▶ **LISTED RECORDS**:
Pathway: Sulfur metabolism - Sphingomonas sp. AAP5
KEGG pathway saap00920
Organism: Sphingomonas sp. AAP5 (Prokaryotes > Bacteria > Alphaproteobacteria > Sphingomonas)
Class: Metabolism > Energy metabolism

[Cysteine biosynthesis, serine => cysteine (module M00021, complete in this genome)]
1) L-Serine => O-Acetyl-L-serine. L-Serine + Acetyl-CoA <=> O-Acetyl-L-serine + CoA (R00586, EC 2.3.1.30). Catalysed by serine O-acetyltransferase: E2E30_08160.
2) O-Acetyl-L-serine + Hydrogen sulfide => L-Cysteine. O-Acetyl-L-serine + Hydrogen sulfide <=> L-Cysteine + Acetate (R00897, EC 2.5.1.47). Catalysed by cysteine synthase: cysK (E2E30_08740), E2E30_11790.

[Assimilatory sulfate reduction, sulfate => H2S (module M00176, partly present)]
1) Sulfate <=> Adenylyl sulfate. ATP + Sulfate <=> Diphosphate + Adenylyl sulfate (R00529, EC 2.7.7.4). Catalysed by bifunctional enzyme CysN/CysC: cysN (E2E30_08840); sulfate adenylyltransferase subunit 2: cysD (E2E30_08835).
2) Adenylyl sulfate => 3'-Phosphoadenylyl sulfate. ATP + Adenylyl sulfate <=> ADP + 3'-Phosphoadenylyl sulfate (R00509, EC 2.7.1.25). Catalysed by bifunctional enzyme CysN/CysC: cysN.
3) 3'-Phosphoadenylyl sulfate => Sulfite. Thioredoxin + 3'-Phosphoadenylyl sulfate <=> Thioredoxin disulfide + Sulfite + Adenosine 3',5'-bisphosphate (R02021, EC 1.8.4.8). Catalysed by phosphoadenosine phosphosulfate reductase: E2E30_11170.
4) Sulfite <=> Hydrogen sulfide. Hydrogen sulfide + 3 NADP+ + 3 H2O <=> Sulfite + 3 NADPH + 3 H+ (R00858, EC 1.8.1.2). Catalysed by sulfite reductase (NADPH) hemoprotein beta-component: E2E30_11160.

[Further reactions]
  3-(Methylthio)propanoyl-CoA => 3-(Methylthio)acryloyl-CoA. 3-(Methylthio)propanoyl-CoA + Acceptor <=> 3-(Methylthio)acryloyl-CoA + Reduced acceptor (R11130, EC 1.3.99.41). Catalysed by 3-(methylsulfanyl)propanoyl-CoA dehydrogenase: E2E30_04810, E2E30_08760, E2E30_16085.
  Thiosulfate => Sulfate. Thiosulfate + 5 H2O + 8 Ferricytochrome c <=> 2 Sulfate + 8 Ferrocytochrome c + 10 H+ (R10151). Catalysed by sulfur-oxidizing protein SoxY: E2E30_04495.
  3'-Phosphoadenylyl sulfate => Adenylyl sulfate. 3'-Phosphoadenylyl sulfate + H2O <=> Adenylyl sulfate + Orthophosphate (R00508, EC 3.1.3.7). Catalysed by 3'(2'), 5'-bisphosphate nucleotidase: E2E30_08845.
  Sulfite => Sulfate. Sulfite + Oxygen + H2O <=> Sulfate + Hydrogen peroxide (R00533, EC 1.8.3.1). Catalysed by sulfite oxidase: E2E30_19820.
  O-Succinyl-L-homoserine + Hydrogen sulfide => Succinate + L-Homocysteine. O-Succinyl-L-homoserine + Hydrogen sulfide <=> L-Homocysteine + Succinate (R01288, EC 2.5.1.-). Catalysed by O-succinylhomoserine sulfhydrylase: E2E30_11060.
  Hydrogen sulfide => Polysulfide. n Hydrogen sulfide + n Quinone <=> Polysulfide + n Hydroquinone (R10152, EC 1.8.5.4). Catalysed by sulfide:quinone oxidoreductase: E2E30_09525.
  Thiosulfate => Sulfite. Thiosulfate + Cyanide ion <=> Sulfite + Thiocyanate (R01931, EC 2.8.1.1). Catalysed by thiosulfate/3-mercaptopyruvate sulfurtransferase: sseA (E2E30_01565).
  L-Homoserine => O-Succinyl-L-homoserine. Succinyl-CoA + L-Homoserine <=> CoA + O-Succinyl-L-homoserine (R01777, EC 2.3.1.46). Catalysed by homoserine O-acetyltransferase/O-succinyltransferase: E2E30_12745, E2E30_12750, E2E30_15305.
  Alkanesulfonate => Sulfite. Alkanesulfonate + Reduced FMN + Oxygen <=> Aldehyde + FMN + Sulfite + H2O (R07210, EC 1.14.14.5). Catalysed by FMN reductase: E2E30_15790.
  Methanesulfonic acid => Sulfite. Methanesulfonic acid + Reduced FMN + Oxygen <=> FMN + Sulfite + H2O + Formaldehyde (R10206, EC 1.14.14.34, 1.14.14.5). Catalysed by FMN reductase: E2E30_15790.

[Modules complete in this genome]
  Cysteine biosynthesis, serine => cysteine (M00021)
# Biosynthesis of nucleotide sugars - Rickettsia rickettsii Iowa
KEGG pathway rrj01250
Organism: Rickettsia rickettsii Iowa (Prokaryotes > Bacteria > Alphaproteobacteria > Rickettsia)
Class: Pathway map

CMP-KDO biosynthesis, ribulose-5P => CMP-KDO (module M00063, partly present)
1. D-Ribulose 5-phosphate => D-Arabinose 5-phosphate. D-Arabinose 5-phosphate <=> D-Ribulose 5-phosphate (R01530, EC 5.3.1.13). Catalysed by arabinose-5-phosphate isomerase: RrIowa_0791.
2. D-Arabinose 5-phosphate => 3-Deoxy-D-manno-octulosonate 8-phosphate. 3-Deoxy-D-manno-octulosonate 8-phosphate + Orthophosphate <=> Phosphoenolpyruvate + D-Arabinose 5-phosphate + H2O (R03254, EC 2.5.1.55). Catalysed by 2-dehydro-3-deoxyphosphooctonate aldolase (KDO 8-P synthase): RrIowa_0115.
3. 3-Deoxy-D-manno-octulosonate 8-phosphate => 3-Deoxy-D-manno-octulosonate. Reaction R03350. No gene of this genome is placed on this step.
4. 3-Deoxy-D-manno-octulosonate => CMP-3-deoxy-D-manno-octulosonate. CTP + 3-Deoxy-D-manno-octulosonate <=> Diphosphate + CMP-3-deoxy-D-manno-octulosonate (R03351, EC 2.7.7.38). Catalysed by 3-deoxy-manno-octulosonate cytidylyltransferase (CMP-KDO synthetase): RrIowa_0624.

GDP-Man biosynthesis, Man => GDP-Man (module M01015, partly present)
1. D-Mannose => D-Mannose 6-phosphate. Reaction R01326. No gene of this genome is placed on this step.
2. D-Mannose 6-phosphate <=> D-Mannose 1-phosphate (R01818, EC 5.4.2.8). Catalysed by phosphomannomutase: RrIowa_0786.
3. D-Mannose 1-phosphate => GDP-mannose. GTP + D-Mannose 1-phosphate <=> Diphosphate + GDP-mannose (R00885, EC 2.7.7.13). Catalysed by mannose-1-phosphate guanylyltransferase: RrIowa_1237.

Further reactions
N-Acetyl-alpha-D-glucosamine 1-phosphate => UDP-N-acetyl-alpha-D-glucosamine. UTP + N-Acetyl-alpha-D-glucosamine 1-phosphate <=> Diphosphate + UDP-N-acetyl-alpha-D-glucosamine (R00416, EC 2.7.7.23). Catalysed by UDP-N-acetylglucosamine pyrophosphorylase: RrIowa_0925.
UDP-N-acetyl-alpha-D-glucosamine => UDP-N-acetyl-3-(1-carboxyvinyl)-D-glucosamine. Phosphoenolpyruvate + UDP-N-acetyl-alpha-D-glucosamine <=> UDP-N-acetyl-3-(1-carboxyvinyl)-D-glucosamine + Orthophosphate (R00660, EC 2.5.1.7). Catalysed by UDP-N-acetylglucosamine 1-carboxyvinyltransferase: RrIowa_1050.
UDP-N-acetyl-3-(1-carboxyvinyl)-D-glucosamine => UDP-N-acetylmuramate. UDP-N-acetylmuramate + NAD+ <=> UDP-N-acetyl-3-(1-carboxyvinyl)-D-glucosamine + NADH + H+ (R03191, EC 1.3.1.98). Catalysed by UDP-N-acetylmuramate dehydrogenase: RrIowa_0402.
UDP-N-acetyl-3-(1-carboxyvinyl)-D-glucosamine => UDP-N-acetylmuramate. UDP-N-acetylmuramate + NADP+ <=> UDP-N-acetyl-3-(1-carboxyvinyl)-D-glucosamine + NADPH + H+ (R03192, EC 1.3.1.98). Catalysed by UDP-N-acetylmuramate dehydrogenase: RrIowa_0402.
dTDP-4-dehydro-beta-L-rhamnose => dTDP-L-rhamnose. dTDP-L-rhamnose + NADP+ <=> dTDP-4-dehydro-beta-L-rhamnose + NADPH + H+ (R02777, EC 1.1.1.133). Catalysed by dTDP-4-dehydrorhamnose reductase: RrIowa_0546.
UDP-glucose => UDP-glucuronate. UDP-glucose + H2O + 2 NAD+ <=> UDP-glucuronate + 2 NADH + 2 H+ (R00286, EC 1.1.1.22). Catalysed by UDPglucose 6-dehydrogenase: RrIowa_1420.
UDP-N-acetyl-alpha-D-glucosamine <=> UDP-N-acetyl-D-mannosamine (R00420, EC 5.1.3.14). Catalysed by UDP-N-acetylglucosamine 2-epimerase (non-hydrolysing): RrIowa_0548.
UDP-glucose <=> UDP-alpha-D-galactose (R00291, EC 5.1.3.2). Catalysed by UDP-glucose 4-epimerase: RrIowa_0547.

▶ **ASSIGNED TASK**: Search the entries above for lines containing the word "synthase", and copy each one.

▶ **TASK OUTPUT**:
2) O-Acetyl-L-serine + Hydrogen sulfide => L-Cysteine. O-Acetyl-L-serine + Hydrogen sulfide <=> L-Cysteine + Acetate (R00897, EC 2.5.1.47). Catalysed by cysteine synthase: cysK (E2E30_08740), E2E30_11790.
2. D-Arabinose 5-phosphate => 3-Deoxy-D-manno-octulosonate 8-phosphate. 3-Deoxy-D-manno-octulosonate 8-phosphate + Orthophosphate <=> Phosphoenolpyruvate + D-Arabinose 5-phosphate + H2O (R03254, EC 2.5.1.55). Catalysed by 2-dehydro-3-deoxyphosphooctonate aldolase (KDO 8-P synthase): RrIowa_0115.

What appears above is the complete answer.